Every task was independently verified by a separate Opus-class agent (Claire). No self-grading allowed.

Results

Phase Tasks Haiku Self-Score Claire Verified Delta
Phase 1 20 100% 85% 15%
Phase 2 8 100% 83%* 17%
Phase 3 6 100% 83%* 17%
Phase 4 21 100% 95%+ 5%
Total 55 100% 84% 16%

*Includes conditional passes where output was structurally correct but cross-reference accuracy couldn't be fully verified.

The Decision Tree

Based on 55 data points, here's when to use what:

Use Haiku ($0.25/1M input tokens)

  • File format conversion (JSON, MD, CSV, YAML, HTML) — 100% accuracy
  • Directory/file structure generation — 100%
  • Text filtering and simple statistics — 100%
  • Classification with clear criteria — 100%
  • Code generation (Bash, Python scripts) — 100%
  • Bulk repetitive generation (50 profiles, 10 reports) — 100%, no degradation over 50 minutes
  • Format transformation (logs to JSON, data to natural language) — 100%

Use Haiku + External Verification

  • Numeric counting — off-by-one errors observed (log line counts, error tallies)
  • Regex edge cases — word boundary handling failures
  • 2+ file cross-referencing — numbers don't always match across different views of the same data
  • Self-tallying — even counting its own output files produces errors
  • Large dataset frequency ranking — order can't be verified without source data replay

Use Sonnet or Opus ($3-15/1M input tokens)

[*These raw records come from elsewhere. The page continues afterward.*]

65. Octadecanoate transport via proton symport
   H+ [extracellular space] + Octadecanoate (n-C18:0) [extracellular space] => H+ [cytosol] + Octadecanoate (n-C18:0) [cytosol]

66. Phosphate transport via ABC system, EC 3.6.3.27
   ATP [cytosol] + H2O [cytosol] + Phosphate [extracellular space] => ADP [cytosol] + H+ [cytosol] + 2 Phosphate [cytosol]
   Genes: NP_bin_48_GM000818 or NP_bin_48_GM000819 or NP_bin_48_GM000820 or NP_bin_48_GM000821

67. Tripeptide Opp3 transport
   ATP [cytosol] + H2O [cytosol] + Proline-histidine-glutamine tripeptide [extracellular space] => ADP [cytosol] + H+ [cytosol] + Phosphate [cytosol] + Proline-histidine-glutamine tripeptide [cytosol]
   Genes: NP_bin_48_GM000034 and NP_bin_48_GM000035 and NP_bin_48_GM000236 and NP_bin_48_GM000266

68. Putrescine transport via ABC system, EC 3.6.3.31
   ATP [cytosol] + H2O [cytosol] + Putrescine [extracellular space] => ADP [cytosol] + H+ [cytosol] + Phosphate [cytosol] + Putrescine [cytosol]
   Genes: NP_bin_48_GM000125 or NP_bin_48_GM000835 or (NP_bin_48_GM000125 and NP_bin_48_GM000830 and NP_bin_48_GM000831)

69. Riboflavin transport in via proton symport
   H+ [extracellular space] + Riboflavin C17H20N4O6 [extracellular space] => H+ [cytosol] + Riboflavin C17H20N4O6 [cytosol]
   Genes: NP_bin_48_GM000991 or (NP_bin_48_GM000852 and NP_bin_48_GM000854 and NP_bin_48_GM000855)

70. L-rhamnose transport (ATP-dependent)
   ATP [cytosol] + H2O [cytosol] + L-Rhamnose [extracellular space] => ADP [cytosol] + H+ [cytosol] + Phosphate [cytosol] + L-Rhamnose [cytosol]

71. Tripeptide transport
   ATP [cytosol] + H2O [cytosol] + Serine-glutamine-glycine tripeptide [extracellular space] => ADP [cytosol] + H+ [cytosol] + Phosphate [cytosol] + Serine-glutamine-glycine tripeptide [cytosol]
   Genes: NP_bin_48_GM000034 and NP_bin_48_GM000035 and NP_bin_48_GM000236 and NP_bin_48_GM000266

72. Taurine transport via ABC system, EC 3.6.3.36
   ATP [cytosol] + H2O [cytosol] + Taurine [extracellular space] => ADP [cytosol] + H+ [cytosol] + Phosphate [cytosol] + Taurine [cytosol]
   Genes: NP_bin_48_GM000206

73. Thiamine transport via ABC system
   ATP [cytosol] + H2O [cytosol] + Thiamin [extracellular space] => ADP [cytosol] + H+ [cytosol] + Phosphate [cytosol] + Thiamin [cytosol]
   Genes: NP_bin_48_GM000884 or NP_bin_48_GM000885 or (NP_bin_48_GM000884 and NP_bin_48_GM000885)

74. Alpha,alpha'-Trehalose 6-phosphate transport (transport mechanism unknown - evidence from biolog data)
   Alpha,alpha'-Trehalose 6-phosphate [extracellular space] <=> Alpha,alpha'-Trehalose 6-phosphate [cytosol]

75. Trehalose transport via PEP:Pyr PTS, EC 2.7.1.69
   Phosphoenolpyruvate [cytosol] + Trehalose [extracellular space] => Pyruvate [cytosol] + Alpha,alpha'-Trehalose 6-phosphate [cytosol]
   Genes: NP_bin_48_GM000734

76. Uracil transport in via proton symport
   H+ [extracellular space] + Uracil [extracellular space] => H+ [cytosol] + Uracil [cytosol]
   Genes: NP_bin_48_GM000543

77. L-valine transport via ABC system
   ATP [cytosol] + H2O [cytosol] + L-Valine [extracellular space] => ADP [cytosol] + H+ [cytosol] + Phosphate [cytosol] + L-Valine [cytosol]
   Genes: NP_bin_48_GM000638 and NP_bin_48_GM000640 and NP_bin_48_GM000641

78. L valine reversible transport via proton symport
   H+ [extracellular space] + L-Valine [extracellular space] => H+ [cytosol] + L-Valine [cytosol]
   Genes: NP_bin_48_GM000163 or NP_bin_48_GM000166

79. D-xylose transport via ABC system
   ATP [cytosol] + H2O [cytosol] + D-Xylose [extracellular space] => ADP [cytosol] + H+ [cytosol] + Phosphate [cytosol] + D-Xylose [cytosol]
   Genes: NP_bin_48_GM000524

80. Zinc transport out via antiport
   H+ [extracellular space] + Potassium [extracellular space] + Zinc [cytosol] => H+ [cytosol] + Potassium [cytosol] + Zinc [extracellular space]

81. Facilitated diffusion
   Folate [extracellular space] => Folate [cytosol]
   Genes: NP_bin_48_GM000852 and NP_bin_48_GM000854 and NP_bin_48_GM000855

82. ADD_xyl
   Diphosphate [extracellular space] + H+ [extracellular space] => Diphosphate [cytosol] + H+ [cytosol]

83. PIexchange
   Phosphate [extracellular space] <=> Phosphate [cytosol]

84. Acetoin transport via ABC system
   R Acetoin [extracellular space] + ATP [cytosol] + H2O [cytosol] => R Acetoin [cytosol] + ADP [cytosol] + H+ [cytosol] + Phosphate [cytosol]
   Genes: NP_bin_48_GM001143

85. Acetoin efflux  via ABC system
   R Acetoin [cytosol] + ATP [cytosol] + H2O [cytosol] => R Acetoin [extracellular space] + ADP [cytosol] + H+ [cytosol] + Phosphate [cytosol]
   Genes: NP_bin_48_GM001143

86. Cobalt (Co+2) transport via diffusion (extracellular to cytoplasm)
   Co2+ [cytosol] <=> Co2+ [extracellular space]
   Genes: NP_bin_48_GM001019 or NP_bin_48_GM001151

87. Cobalt transport via ABC system
   ATP [cytosol] + Co2+ [extracellular space] + H2O [cytosol] => ADP [cytosol] + Co2+ [cytosol] + H+ [cytosol] + Phosphate [cytosol]
   Genes: NP_bin_48_GM000854 and NP_bin_48_GM000855 and NP_bin_48_GM001078

88. D-methionine transport via ABC system
   ATP [cytosol] + H2O [cytosol] + D-Methionine [extracellular space] => ADP [cytosol] + H+ [cytosol] + D-Methionine [cytosol] + Phosphate [cytosol]
   Genes: NP_bin_48_GM000058 or (NP_bin_48_GM000058 and NP_bin_48_GM000059)

89. Methionine antiporter
   H+ [extracellular space] + D-Methionine [cytosol] => H+ [cytosol] + D-Methionine [extracellular space]

90. D-ribose transport via ABC system, EC 3.6.3.17
   ATP [cytosol] + H2O [cytosol] + D-Ribose [extracellular space] => ADP [cytosol] + H+ [cytosol] + Phosphate [cytosol] + D-Ribose [cytosol]
   Genes: NP_bin_48_GM000434 or NP_bin_48_GM000524 or (NP_bin_48_GM000434 and NP_bin_48_GM000585)

91. D ribose transport out via ABC system
   ATP [cytosol] + H2O [cytosol] + D-Ribose [cytosol] => ADP [cytosol] + H+ [cytosol] + Phosphate [cytosol] + D-Ribose [extracellular space]
   Genes: NP_bin_48_GM000524

Subsystem: Transport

  • Situation-specific judgment — Haiku produces identical recommendations for 14 different agents with different problems. That's not judgment, that's copy-paste.
  • Complex cross-referencing with conditional logic — 3+ files, multiple join conditions
  • Architecture and strategy decisions — where "it depends" is the real answer

Never Use Any Single Model

  • Self-verification — bias delta is 16% and consistent across all phases
  • Final quality judgment — always cross-model

The Cost Math

Scenario Haiku Sonnet Opus
Daily cron (collection + transformation) $2-4/day $12-17/day N/A
55 benchmark tasks ~$1 ~$10 ~$50
Monthly production (sweet spot tasks only) ~$90 ~$450 ~$1,500

For tasks in Haiku's sweet spot, you're paying 12x more for Sonnet with zero quality improvement. For tasks requiring judgment, Sonnet earns its premium.

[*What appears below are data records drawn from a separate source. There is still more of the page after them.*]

Fatty acid synthesis in an organism or community that the file does not name
Subsystem of SRR9222406.asm1 (Gibbons-Lab/2021_microbiome_course_data), a genome-scale metabolic model of an organism or community that the file does not name. It holds 4 reactions and 9 genes.
The model file names no subsystems; reactions are grouped by the subsystem or pathway that their identifiers have in BiGG, VMH, KEGG or MetaCyc.

- Dodecanoyl-ACP (n-C12:0ACP) + 2 H+ + Malonyl-[acyl-carrier protein] + NADPH -> Acyl carrier protein + CO2 + H2O + NADP+ + Cis-tetradec-7-enoyl-[acyl-carrier protein] (n-C14:1) in the cytosol. Fatty acid biosynthesis (n-C14:1), encoded by (k141_330_29 and k141_331_106 and k141_683_33 and k141_683_37 and k141_696_95) or (k141_330_29 and k141_429_43 and k141_683_33 and k141_683_37 and k141_696_95).
- Acetyl-CoA + 23 H+ + 8 Malonyl CoA + 16 NADPH -> 8 CO2 + 9 CoA + 7 H2O + 16 NADP+ + Octadecanoate (n-C18:0) in the cytosol. B-ketoacyl synthetase (octadecanoate) (EC 2.3.1.41), encoded by (k141_330_29 and k141_331_106 and k141_478_381 and k141_696_95) or (k141_330_29 and k141_331_106 and k141_478_381 and k141_683_28 and k141_696_95 and k141_767_58).
- Acetyl-CoA + 22 H+ + 8 Malonyl CoA + 15 NADPH -> 8 CO2 + 9 CoA + 7 H2O + 15 NADP+ + Octadecenoate (n-C18:1) in the cytosol. B-ketoacyl synthetase (n-C18:1), encoded by (k141_330_29 and k141_331_106 and k141_478_381 and k141_696_95) or (k141_330_29 and k141_331_106 and k141_478_381 and k141_683_28 and k141_696_95 and k141_767_58).
- Acetyl-CoA + 19 H+ + 7 Malonyl CoA + 13 NADPH -> 7 CO2 + 8 CoA + 6 H2O + Hexadecenoate (n-C16:1) + 13 NADP+ in the cytosol. B-ketoacyl synthetase (n-C16:1), encoded by (k141_330_29 and k141_331_106 and k141_478_381 and k141_696_95) or (k141_330_29 and k141_331_106 and k141_478_381 and k141_683_28 and k141_696_95 and k141_767_58).

Genes: k141_330_29, k141_331_106, k141_683_33, k141_683_37, k141_696_95, k141_429_43, k141_478_381, k141_683_28, k141_767_58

The optimal pipeline: Haiku generates, Opus verifies. Total cost is lower than Sonnet-for-everything, and quality is higher because you get cross-model verification as a bonus.

The Endurance Surprise

We expected Phase 4 to reveal a degradation curve. 50 minutes of continuous execution, 120+ files generated, no session reset. The hypothesis was that context pollution would cause quality decay after ~30 minutes.

It didn't happen. Quality held steady through the final task. This suggests Haiku's context management for independent-file-generation tasks is more robust than expected — though we note that each task produced a separate file rather than accumulating into a shared document.

The real stress test would be cumulative writes to the same file over an extended period. That's Phase 5, if we run it.

What This Means for Your Agent Stack

  1. Audit your model allocation. If you're running Sonnet or Opus for file conversion, you're burning money.
  2. Build verification into the pipeline, not the prompt. Telling a model to "check your work" doesn't work (we measured it — 16% blind spot). Use a different model.
  3. The sweet spot is real. There's a category of tasks where small models are indistinguishable from large ones. Find yours with actual benchmarks, not intuition.
  4. Endurance is not the bottleneck. For repetitive tasks, Haiku can run for 50+ minutes without degradation. Your bottleneck is judgment quality, not stamina.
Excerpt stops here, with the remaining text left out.